A KEGG organism pathway
Organism: Nitrosomonas sp. Is79A3 (Prokaryotes > Bacteria > Betaproteobacteria > Nitrosomonas)
Only part of this genome's gene assignments is listed here.

[Interactions and regulation (reference wiring, genes placed by orthology)]
* Sulfate/Thiosulfate is linked to the complex of Nit79A3_0992 [cysA] + Nit79A3_0993 [cysW] + Nit79A3_0994 [cysU] (relation type not given).
* Orthophosphate is linked to the complex of Nit79A3_1104 [pstB]/Nit79A3_2936 [pstB] + Nit79A3_1103 [pstA]/Nit79A3_2937 [pstA] + Nit79A3_1102 [pstC]/Nit79A3_2938 [pstC] + Nit79A3_0614 [pstS] group (Nit79A3_0614 [pstS], Nit79A3_1101 [pstS], Nit79A3_1593 [pstS], Nit79A3_1864 [pstS]) (relation type not given).
* Lipopolysaccharide is linked to the complex of Nit79A3_0434 [wzt] + Nit79A3_0435 [wzm] (relation type not given).
* Spermidine/Putrescine is linked to the complex of Nit79A3_0866 [potA] + Nit79A3_0865 [potB] + Nit79A3_0864 [potC] + Nit79A3_0863 [potD] (relation type not given).
* Fe3+ is linked to the complex of Nit79A3_1176 [afuC] + Nit79A3_1175 [afuB] + Nit79A3_1174 [afuA] (relation type not given).
* Lipoprotein is linked to the complex of Nit79A3_3275 [lolD] + Nit79A3_3276 [lolC_E_F] (relation type not given).
* Lipopolysaccharide is linked to the complex of Nit79A3_0898 [lptB] + Nit79A3_3218 [lptG] + Nit79A3_1523 [lptF]/Nit79A3_3217 [lptF] (relation type not given).
* Heme is linked to the complex of Nit79A3_1267 [ccmA] + Nit79A3_1268 [ccmB] + Nit79A3_1269 [ccmC] (relation type not given).
* L-Valine/L-Leucine/L-Isoleucine is linked to Nit79A3_1678 [livK] (relation type not given).
* Phospholipid is linked to the complex of Nit79A3_1561 [mlaF]/Nit79A3_2543 [mlaF] + Nit79A3_1562 [mlaE]/Nit79A3_2544 [mlaE] + Nit79A3_0518 [mlaC]/Nit79A3_2546 [mlaC] + Nit79A3_1560 [mlaD]/Nit79A3_2545 [mlaD] + Nit79A3_2547 [mlaB] (relation type not given).

[Genes]
* Nit79A3_1678: hypothetical protein [K01999]
* Nit79A3_1176: ABC transporter related protein [K02010; EC 7.2.2.7]
* Nit79A3_1175: ABC-type transporter, integral membrane subunit [K02011]
* Nit79A3_1174: extracellular solute-binding protein family 1 [K02012]
* Nit79A3_1104: phosphate ABC transporter, ATPase subunit [K02036; EC 7.3.2.1]
* Nit79A3_2936: phosphate ABC transporter, ATPase subunit [K02036; EC 7.3.2.1]
* Nit79A3_1102: phosphate ABC transporter, inner membrane subunit PstC [K02037]
* Nit79A3_2938: phosphate ABC transporter, inner membrane subunit PstC [K02037]
* Nit79A3_1103: phosphate ABC transporter, inner membrane subunit PstA [K02038]
* Nit79A3_2937: phosphate ABC transporter, inner membrane subunit PstA [K02038]
* Nit79A3_0614: phosphate binding protein [K02040]
* Nit79A3_1101: phosphate ABC transporter, periplasmic phosphate-binding protein [K02040]
* Nit79A3_1593: phosphate binding protein [K02040]
* Nit79A3_1864: phosphate binding protein [K02040]
* Nit79A3_0992: sulfate ABC transporter, ATPase subunit [K02045; EC 7.3.2.3]
* Nit79A3_0994: sulfate ABC transporter, inner membrane subunit CysT [K02046]
* Nit79A3_0993: sulfate ABC transporter, inner membrane subunit CysW [K02047]
* Nit79A3_1561: ABC transporter related protein [K02065]
* Nit79A3_2543: ABC transporter related protein [K02065]
* Nit79A3_1562: protein of unknown function DUF140 [K02066]
* Nit79A3_2544: protein of unknown function DUF140 [K02066]
* Nit79A3_1560: Mammalian cell entry related domain protein [K02067]
* Nit79A3_2545: Mammalian cell entry related domain protein [K02067]
* Nit79A3_1267: heme exporter protein CcmA [K02193; EC 7.6.2.5]
* Nit79A3_1268: heme exporter protein CcmB [K02194]
* Nit79A3_1269: heme exporter protein CcmC [K02195]
* Nit79A3_1270: heme exporter protein CcmD [K02196]
* Nit79A3_0898: ABC transporter related protein [K06861; EC 7.5.2.5]
* Nit79A3_1523: permease YjgP/YjgQ family protein [K07091]
* Nit79A3_3217: permease YjgP/YjgQ family protein [K07091]
* Nit79A3_2547: Sulfate transporter/antisigma-factor antagonist STAS [K07122]
* Nit79A3_0518: hopanoid biosynthesis associated membrane protein HpnM [K07323]
* Nit79A3_2546: toluene tolerance family protein [K07323]
* Nit79A3_0435: ABC-2 type transporter [K09690]
* Nit79A3_0434: ABC transporter related protein [K09691; EC 7.5.2.14]
* Nit79A3_3276: lipoprotein releasing system, transmembrane protein, LolC/E family [K09808]
* Nit79A3_3275: lipoprotein releasing system, ATP-binding protein [K09810; EC 7.6.2.-]
* Nit79A3_0347: protein of unknown function DUF214 [K09811]
* Nit79A3_0348: cell division ATP-binding protein FtsE [K09812]
* Nit79A3_0863: extracellular solute-binding protein family 1 [K11069]
* Nit79A3_0864: ABC-type transporter, integral membrane subunit [K11070]
* Nit79A3_0865: ABC-type transporter, integral membrane subunit [K11071]
* Nit79A3_0866: spermidine/putrescine ABC transporter ATPase subunit [K11072; EC 7.6.2.11]
* Nit79A3_0676: ABC transporter related protein [K11085; EC 7.5.2.6]
* Nit79A3_3218: permease YjgP/YjgQ family protein [K11720]
* Nit79A3_0425: type I secretion system ATPase [K12536]
* Nit79A3_3190: ABC transporter related protein [K18893]
* Nit79A3_0997: sulfate ABC transporter, periplasmic sulfate-binding protein [K23163]
* Nit79A3_2456: ABC transporter related protein [K24821]

This pathway is ABC transporters - Nitrosomonas sp. Is79A3.
KEGG pathway nii02010
Class: Environmental Information Processing > Membrane transport

The ATP-binding cassette (ABC) transporters form one of the largest known protein families, and are widespread in bacteria, archaea, and eukaryotes. They couple ATP hydrolysis to active transport of a wide variety of substrates such as ions, sugars, lipids, sterols, peptides, proteins, and drugs. The structure of a prokaryotic ABC transporter usually consists of three components; typically two integral membrane proteins each having six transmembrane segments, two peripheral proteins that bind and hydrolyze ATP, and a periplasmic (or lipoprotein) substrate-binding protein. Many of the genes for the three components form operons as in fact observed in many bacterial and archaeal genomes. On the other hand, in a typical eukaryotic ABC transporter, the membrane spanning protein and the ATP-binding protein are fused, forming a multi-domain protein with the membrane-spanning domain (MSD) and the nucleotide-binding domain (NBD).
============================================================
Check each line above for the string "permease" and return those that contain it.

> Result below
* Nit79A3_1523: permease YjgP/YjgQ family protein [K07091]
* Nit79A3_3217: permease YjgP/YjgQ family protein [K07091]
* Nit79A3_3218: permease YjgP/YjgQ family protein [K11720]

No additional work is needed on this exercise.